───── AVAILABLE RECORDS
Organism: Homo sapiens
Source: PhosphoSitePlus regulatory sites

Modified sites with a known effect (5):
- Y19 phosphorylation: LFMDDDSySHHSGLE | domain Caveolin | function: molecular association, regulation; intracellular localization; phosphorylation | process: cell growth, induced; cell adhesion, induced; transcription, inhibited; signaling pathway regulation | protein binding: RASA1 (induced); ERK1 (induced); caveolin-1 (induced) | PMID 12091389; 15504032; 20455999; 22819829; 29371975
- S23 phosphorylation: DDSYSHHsGLEYADP | domain Caveolin | function: activity, induced | note: formation of caveolae | PMID 12743374
- Y27 phosphorylation: SHHSGLEyADPEKFA | domain Caveolin | function: intracellular localization; phosphorylation | process: cell growth, induced; transcription, inhibited | note: Smad3 phosphorylation inhibited, PAI-1 protein expression supressed | PMID 15504032; 22819829
- S36 phosphorylation: DPEKFADsDQDRDPH | domain Caveolin | function: activity, induced | note: formation of caveolae | PMID 12743374
- S135 phosphorylation: SVQTIWKsVTDVIIA | domain Caveolin | function: activity, induced | note: formation of caveolae | PMID 12743374

Protein: CAV2 (caveolin 2)
Protein type: Adaptor/scaffold; Motility/polarity/chemotaxis
UniProt: P51636
- [2,5,7,8-tetramethyl-2R-(4R,8R,12-trimethyltridecyl)chroman-6-yloxy acetic acid co-treated with methylselenic acid co-treated with Resveratrol] results in increased positive regulation of cell differentiation, in Mammary Glands, Human, Cell Line, Tumor (PMID 18444175)
- Resveratrol results in increased positive regulation of cell differentiation, in Neural Stem Cells, Cell Line, Tumor (PMID 12227197)
- Resveratrol results in increased positive regulation of cell differentiation, in Mammary Glands, Human, Cell Line, Tumor (PMID 18444175)
- [Doxorubicin co-treated with Resveratrol] results in decreased positive regulation of cell migration, in Mammary Glands, Human, Cell Line, Tumor (PMID 26969377)
- Resveratrol inhibits the reaction [Oxalic Acid affects positive regulation of cell migration], in Kidney, Epithelial Cells, Cells, Cultured (PMID 24145091)
- Resveratrol inhibits the reaction [Tetradecanoylphorbol Acetate results in increased positive regulation of cell migration], in Lung, Cell Line, Tumor (PMID 22696189)
- Resveratrol inhibits the reaction [Tetradecanoylphorbol Acetate results in increased positive regulation of cell migration], in HeLa Cells (PMID 22696189)
- Resveratrol inhibits the reaction [TGFB1 protein affects positive regulation of cell migration], in Pancreas, Cell Line, Tumor (PMID 23992306)
- Resveratrol results in decreased positive regulation of cell migration, in Mammary Glands, Human, Cell Line, Tumor (PMID 26969377)
- Resveratrol affects positive regulation of cell motility, in Keratinocytes, Cell Line (PMID 23463510)
- [1,2-bis(2-aminophenoxy)ethane N,N,N',N'-tetraacetic acid acetoxymethyl ester affects the metabolism of Calcium] inhibits the reaction [Resveratrol affects positive regulation of cell population proliferation], in Prostate, Cell Line, Tumor (PMID 23898810)
- 2-(2-amino-3-methoxyphenyl)-4H-1-benzopyran-4-one promotes the reaction [Resveratrol results in decreased positive regulation of cell population proliferation], in Sebaceous Glands, Epithelial Cells, Cell Line, Transformed (PMID 25672876)
- 2-(4-morpholinyl)-8-phenyl-4H-1-benzopyran-4-one promotes the reaction [Resveratrol results in decreased positive regulation of cell population proliferation], in Sebaceous Glands, Epithelial Cells, Cell Line, Transformed (PMID 25672876)
- [2,5,7,8-tetramethyl-2R-(4R,8R,12-trimethyltridecyl)chroman-6-yloxy acetic acid co-treated with methylselenic acid co-treated with Resveratrol] results in decreased positive regulation of cell population proliferation, in Mammary Glands, Human, Cell Line, Tumor (PMID 18444175)
- Doxorubicin promotes the reaction [Resveratrol results in decreased positive regulation of cell population proliferation], in Mammary Glands, Human, Cell Line, Tumor (PMID 26969377)
- Erlotinib Hydrochloride promotes the reaction [Resveratrol results in decreased positive regulation of cell population proliferation], in Lung, Cell Line, Tumor (PMID 25895606)
- ESR2 protein promotes the reaction [Resveratrol analog results in decreased positive regulation of cell population proliferation], in Mammary Glands, Human, Cell Line, Tumor (PMID 26970359)
- [Fulvestrant co-treated with Resveratrol] inhibits the reaction [bisphenol A affects positive regulation of cell population proliferation], in Ovary, Cell Line, Tumor (PMID 23810794)
- [Fulvestrant co-treated with Resveratrol] inhibits the reaction [Estradiol affects positive regulation of cell population proliferation], in Ovary, Cell Line, Tumor (PMID 23810794)
- MAP2K1 protein inhibits the reaction [[Resveratrol co-treated with Etoposide] results in decreased positive regulation of cell population proliferation], in Lung, Cell Line, Tumor (PMID 26046675)
- MAP2K2 protein inhibits the reaction [[Resveratrol co-treated with Etoposide] results in decreased positive regulation of cell population proliferation], in Lung, Cell Line, Tumor (PMID 26046675)
- pterostilbene promotes the reaction [Resveratrol results in decreased positive regulation of cell population proliferation], in Mammary Glands, Human, Cell Line, Tumor (PMID 26459286)
- Resveratrol affects positive regulation of cell population proliferation, in Prostate, Cell Line, Tumor (PMID 23898810)
- Resveratrol analog results in decreased positive regulation of cell population proliferation, in Mammary Glands, Human, Cell Line, Tumor (PMID 26138072, 26970359)
- Resveratrol analog results in decreased positive regulation of cell population proliferation, in Neuroglia, Cell Line, Tumor (PMID 26138072)
- [Resveratrol co-treated with Etoposide] results in decreased positive regulation of cell population proliferation, in Lung, Cell Line, Tumor (PMID 26046675)
- [Resveratrol co-treated with pterostilbene] promotes the reaction [afimoxifene results in decreased positive regulation of cell population proliferation], in Mammary Glands, Human, Cell Line, Tumor (PMID 27159275)
- [Resveratrol co-treated with pterostilbene] promotes the reaction [Estradiol results in increased positive regulation of cell population proliferation], in Mammary Glands, Human, Cell Line, Tumor (PMID 27159275)
- Resveratrol inhibits the reaction [bisphenol A affects positive regulation of cell population proliferation], in Ovary, Cell Line, Tumor (PMID 23810794)
- Resveratrol inhibits the reaction [Estradiol affects positive regulation of cell population proliferation], in Ovary, Cell Line, Tumor (PMID 23810794)
- Resveratrol inhibits the reaction [Glucose affects positive regulation of cell population proliferation], in Hep G2 Cells (PMID 24064760)
- Resveratrol inhibits the reaction [Hydrogen Peroxide results in decreased positive regulation of cell population proliferation], in Human Umbilical Vein Endothelial Cells (PMID 24107596)
- Resveratrol inhibits the reaction [nonylphenol affects positive regulation of cell population proliferation], in Ovary, Cell Line, Tumor (PMID 23810794)
- Resveratrol inhibits the reaction [octylphenol affects positive regulation of cell population proliferation], in Ovary, Cell Line, Tumor (PMID 23810794)
- Resveratrol inhibits the reaction [Oxygen deficiency affects positive regulation of cell population proliferation], in Pulmonary Artery, Myocytes, Smooth Muscle, Cells, Cultured (PMID 24951775)
- Resveratrol inhibits the reaction [TGFA protein results in increased positive regulation of cell population proliferation], in Epidermis, Keratinocytes, Cells, Cultured (PMID 23527233)
- Resveratrol promotes the reaction [Doxorubicin results in decreased positive regulation of cell population proliferation], in Mammary Glands, Human, Cell Line, Tumor (PMID 26969377)
- Resveratrol promotes the reaction [Erlotinib Hydrochloride results in decreased positive regulation of cell population proliferation], in Lung, Cell Line, Tumor (PMID 25895606)
- Resveratrol promotes the reaction [Etoposide results in decreased positive regulation of cell population proliferation], in Lung, Cell Line, Tumor (PMID 26046675)
- Resveratrol promotes the reaction [Mitomycin results in decreased positive regulation of cell population proliferation], in Colon, Cell Line, Tumor (PMID 25275039)
- Resveratrol promotes the reaction [pterostilbene results in decreased positive regulation of cell population proliferation], in Mammary Glands, Human, Cell Line, Tumor (PMID 26459286)
- Resveratrol results in decreased positive regulation of cell population proliferation, in Mammary Glands, Human, Cell Line, Tumor (PMID 18444175, 25242450, 26459286)
- Resveratrol results in decreased positive regulation of cell population proliferation, in Neuroglia, Cell Line, Tumor (PMID 26138072)
- Resveratrol results in decreased positive regulation of cell population proliferation, in Myeloid Progenitor Cells, Cell Line, Tumor (PMID 22406996, 25084985, 26045781)
- Resveratrol results in decreased positive regulation of cell population proliferation, in Lung, Cell Line, Tumor (PMID 25895606)
- Resveratrol results in decreased positive regulation of cell population proliferation, in Hep G2 Cells (PMID 24892721)
- Resveratrol results in decreased positive regulation of cell population proliferation, in Pancreas, Cell Line, Tumor (PMID 25190613)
──────────
**THE PROBLEM**
Could you restate word for word the lines above from the one containing "Resveratrol] inhibits the reaction [bisphenol" through the one containing "(PMID 26138072, 26970359)", both included, and nothing else?

**YOUR RESPONSE**
- [Fulvestrant co-treated with Resveratrol] inhibits the reaction [bisphenol A affects positive regulation of cell population proliferation], in Ovary, Cell Line, Tumor (PMID 23810794)
- [Fulvestrant co-treated with Resveratrol] inhibits the reaction [Estradiol affects positive regulation of cell population proliferation], in Ovary, Cell Line, Tumor (PMID 23810794)
- MAP2K1 protein inhibits the reaction [[Resveratrol co-treated with Etoposide] results in decreased positive regulation of cell population proliferation], in Lung, Cell Line, Tumor (PMID 26046675)
- MAP2K2 protein inhibits the reaction [[Resveratrol co-treated with Etoposide] results in decreased positive regulation of cell population proliferation], in Lung, Cell Line, Tumor (PMID 26046675)
- pterostilbene promotes the reaction [Resveratrol results in decreased positive regulation of cell population proliferation], in Mammary Glands, Human, Cell Line, Tumor (PMID 26459286)
- Resveratrol affects positive regulation of cell population proliferation, in Prostate, Cell Line, Tumor (PMID 23898810)
- Resveratrol analog results in decreased positive regulation of cell population proliferation, in Mammary Glands, Human, Cell Line, Tumor (PMID 26138072, 26970359)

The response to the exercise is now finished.